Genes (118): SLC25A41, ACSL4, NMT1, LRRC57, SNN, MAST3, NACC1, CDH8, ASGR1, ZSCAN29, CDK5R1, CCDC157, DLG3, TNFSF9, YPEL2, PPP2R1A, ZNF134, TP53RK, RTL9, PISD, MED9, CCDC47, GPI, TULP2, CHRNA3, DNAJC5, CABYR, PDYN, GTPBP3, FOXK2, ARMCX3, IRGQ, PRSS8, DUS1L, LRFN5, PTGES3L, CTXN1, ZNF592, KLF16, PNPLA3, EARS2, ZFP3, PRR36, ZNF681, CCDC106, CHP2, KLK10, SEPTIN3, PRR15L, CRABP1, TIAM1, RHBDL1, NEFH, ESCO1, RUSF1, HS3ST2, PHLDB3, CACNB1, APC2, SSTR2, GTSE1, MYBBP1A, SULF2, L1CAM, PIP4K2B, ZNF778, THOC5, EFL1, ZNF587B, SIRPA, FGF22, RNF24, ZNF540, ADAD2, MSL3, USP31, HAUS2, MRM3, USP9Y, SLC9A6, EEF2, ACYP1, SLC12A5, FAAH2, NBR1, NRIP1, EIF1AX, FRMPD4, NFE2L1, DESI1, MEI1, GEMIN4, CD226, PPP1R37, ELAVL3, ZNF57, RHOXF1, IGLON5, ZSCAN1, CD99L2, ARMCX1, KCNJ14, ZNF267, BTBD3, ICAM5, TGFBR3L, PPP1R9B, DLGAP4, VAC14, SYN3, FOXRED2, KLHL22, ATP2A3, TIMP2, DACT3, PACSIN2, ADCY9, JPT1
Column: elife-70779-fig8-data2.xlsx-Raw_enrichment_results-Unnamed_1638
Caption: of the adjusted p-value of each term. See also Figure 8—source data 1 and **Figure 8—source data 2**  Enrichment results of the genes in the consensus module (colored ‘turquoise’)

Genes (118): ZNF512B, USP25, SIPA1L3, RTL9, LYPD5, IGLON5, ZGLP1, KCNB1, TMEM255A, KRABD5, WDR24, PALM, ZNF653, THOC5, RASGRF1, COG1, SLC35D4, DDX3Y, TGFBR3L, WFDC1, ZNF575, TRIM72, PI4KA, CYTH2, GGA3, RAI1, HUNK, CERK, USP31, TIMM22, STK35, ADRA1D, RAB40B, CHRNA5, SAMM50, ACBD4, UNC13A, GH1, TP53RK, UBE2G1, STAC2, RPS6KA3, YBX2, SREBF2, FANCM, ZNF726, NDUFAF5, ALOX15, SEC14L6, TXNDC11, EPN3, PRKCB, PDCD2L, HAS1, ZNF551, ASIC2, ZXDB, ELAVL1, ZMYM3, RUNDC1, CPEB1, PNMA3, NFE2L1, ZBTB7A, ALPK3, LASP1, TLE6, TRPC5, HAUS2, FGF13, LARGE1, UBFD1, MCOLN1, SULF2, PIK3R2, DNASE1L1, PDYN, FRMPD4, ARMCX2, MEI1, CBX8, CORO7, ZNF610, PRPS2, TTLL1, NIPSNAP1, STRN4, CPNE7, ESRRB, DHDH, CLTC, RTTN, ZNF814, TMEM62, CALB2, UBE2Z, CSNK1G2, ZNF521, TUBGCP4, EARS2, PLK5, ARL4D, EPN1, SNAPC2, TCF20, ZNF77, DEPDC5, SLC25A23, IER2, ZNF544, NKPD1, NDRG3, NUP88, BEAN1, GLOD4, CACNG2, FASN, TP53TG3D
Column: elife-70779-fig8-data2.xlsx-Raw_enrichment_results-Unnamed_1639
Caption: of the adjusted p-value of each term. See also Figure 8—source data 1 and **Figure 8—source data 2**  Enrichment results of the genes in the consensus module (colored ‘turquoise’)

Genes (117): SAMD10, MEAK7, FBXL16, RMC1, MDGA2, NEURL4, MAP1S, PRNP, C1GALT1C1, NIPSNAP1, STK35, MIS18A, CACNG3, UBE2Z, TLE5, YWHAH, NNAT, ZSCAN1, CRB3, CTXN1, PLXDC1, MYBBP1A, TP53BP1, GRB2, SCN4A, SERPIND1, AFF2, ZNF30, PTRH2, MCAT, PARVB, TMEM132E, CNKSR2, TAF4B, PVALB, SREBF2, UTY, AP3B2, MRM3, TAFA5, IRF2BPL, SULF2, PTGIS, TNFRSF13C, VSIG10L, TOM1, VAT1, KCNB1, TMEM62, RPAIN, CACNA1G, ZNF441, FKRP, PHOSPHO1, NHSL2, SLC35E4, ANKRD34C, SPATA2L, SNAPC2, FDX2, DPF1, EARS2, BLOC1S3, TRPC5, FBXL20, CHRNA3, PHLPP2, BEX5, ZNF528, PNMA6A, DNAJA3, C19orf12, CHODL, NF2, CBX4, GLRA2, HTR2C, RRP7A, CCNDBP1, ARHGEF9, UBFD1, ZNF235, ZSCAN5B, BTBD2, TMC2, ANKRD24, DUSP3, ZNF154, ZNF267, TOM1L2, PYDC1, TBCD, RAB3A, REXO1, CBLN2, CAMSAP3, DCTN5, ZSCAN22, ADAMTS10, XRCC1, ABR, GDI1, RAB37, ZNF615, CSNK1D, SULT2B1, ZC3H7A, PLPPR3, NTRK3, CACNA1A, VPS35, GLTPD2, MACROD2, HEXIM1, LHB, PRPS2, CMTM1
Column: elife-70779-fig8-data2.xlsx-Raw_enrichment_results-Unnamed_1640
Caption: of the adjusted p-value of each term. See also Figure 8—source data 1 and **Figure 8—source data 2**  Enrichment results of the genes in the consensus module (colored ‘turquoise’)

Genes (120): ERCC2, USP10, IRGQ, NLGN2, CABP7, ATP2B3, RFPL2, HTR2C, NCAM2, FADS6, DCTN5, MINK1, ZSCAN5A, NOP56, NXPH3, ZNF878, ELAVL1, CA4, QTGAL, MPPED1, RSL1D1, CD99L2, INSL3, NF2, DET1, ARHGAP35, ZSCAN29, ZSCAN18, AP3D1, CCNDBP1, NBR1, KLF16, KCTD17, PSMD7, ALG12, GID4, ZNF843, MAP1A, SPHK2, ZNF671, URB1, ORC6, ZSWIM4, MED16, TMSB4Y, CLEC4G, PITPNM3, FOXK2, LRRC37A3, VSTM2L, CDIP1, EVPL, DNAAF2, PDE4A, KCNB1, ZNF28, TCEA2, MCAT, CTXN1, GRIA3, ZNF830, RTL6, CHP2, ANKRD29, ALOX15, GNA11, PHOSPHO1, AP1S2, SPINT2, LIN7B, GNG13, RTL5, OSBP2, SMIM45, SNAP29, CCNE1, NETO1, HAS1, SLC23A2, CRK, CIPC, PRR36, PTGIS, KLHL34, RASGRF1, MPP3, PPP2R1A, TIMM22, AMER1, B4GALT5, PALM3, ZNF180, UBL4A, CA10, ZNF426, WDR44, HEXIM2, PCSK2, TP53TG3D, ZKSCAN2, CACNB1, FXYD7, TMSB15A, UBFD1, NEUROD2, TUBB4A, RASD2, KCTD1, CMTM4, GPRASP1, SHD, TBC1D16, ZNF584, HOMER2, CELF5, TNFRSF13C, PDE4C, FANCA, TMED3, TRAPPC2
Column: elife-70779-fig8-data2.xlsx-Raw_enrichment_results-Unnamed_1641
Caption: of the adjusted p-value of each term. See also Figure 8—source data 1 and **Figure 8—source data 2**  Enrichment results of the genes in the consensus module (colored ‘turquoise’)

About this exercise
Scan the entries above for the string "xlsx" and copy each line containing it.

Answer section
Column: elife-70779-fig8-data2.xlsx-Raw_enrichment_results-Unnamed_1638
Column: elife-70779-fig8-data2.xlsx-Raw_enrichment_results-Unnamed_1639
Column: elife-70779-fig8-data2.xlsx-Raw_enrichment_results-Unnamed_1640
Column: elife-70779-fig8-data2.xlsx-Raw_enrichment_results-Unnamed_1641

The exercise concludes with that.